Work to complete:
Pull every line from the records that has the word "NADH" in it.
Segment Start: Record excerpts
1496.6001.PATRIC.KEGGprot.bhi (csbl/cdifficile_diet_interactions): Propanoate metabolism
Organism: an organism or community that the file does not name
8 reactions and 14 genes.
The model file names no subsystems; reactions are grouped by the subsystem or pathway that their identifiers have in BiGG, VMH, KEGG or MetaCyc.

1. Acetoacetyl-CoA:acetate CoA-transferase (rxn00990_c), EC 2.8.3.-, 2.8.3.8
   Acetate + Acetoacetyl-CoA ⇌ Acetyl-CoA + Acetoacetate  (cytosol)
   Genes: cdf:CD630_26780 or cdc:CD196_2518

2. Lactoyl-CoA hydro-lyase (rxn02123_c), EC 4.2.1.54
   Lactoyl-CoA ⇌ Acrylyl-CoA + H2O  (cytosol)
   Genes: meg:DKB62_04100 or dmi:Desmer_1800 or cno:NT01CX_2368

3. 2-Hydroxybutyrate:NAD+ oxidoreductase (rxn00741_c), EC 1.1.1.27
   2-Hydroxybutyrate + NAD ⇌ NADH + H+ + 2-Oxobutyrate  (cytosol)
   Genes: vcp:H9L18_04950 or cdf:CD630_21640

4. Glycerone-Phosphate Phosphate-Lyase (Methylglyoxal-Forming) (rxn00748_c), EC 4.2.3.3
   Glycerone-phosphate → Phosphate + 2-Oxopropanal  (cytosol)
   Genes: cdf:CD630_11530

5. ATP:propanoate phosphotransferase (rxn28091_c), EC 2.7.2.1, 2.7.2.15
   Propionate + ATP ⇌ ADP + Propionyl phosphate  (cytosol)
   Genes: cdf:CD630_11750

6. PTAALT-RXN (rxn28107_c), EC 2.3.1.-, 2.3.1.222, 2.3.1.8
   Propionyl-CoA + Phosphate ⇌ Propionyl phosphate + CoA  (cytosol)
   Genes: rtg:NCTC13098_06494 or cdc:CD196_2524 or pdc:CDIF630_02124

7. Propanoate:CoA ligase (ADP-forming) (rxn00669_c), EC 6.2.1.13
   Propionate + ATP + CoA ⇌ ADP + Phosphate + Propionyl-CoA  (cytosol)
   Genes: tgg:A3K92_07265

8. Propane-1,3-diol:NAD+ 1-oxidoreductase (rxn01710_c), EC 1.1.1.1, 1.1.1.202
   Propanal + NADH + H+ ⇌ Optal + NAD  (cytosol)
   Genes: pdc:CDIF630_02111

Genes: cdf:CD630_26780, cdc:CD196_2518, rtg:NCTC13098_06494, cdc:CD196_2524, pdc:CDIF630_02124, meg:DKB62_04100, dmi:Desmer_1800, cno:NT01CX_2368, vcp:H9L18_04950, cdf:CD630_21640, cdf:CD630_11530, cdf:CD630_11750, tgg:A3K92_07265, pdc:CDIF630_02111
Segment End: Record excerpts
Result:
   2-Hydroxybutyrate + NAD ⇌ NADH + H+ + 2-Oxobutyrate  (cytosol)
   Propanal + NADH + H+ ⇌ Optal + NAD  (cytosol)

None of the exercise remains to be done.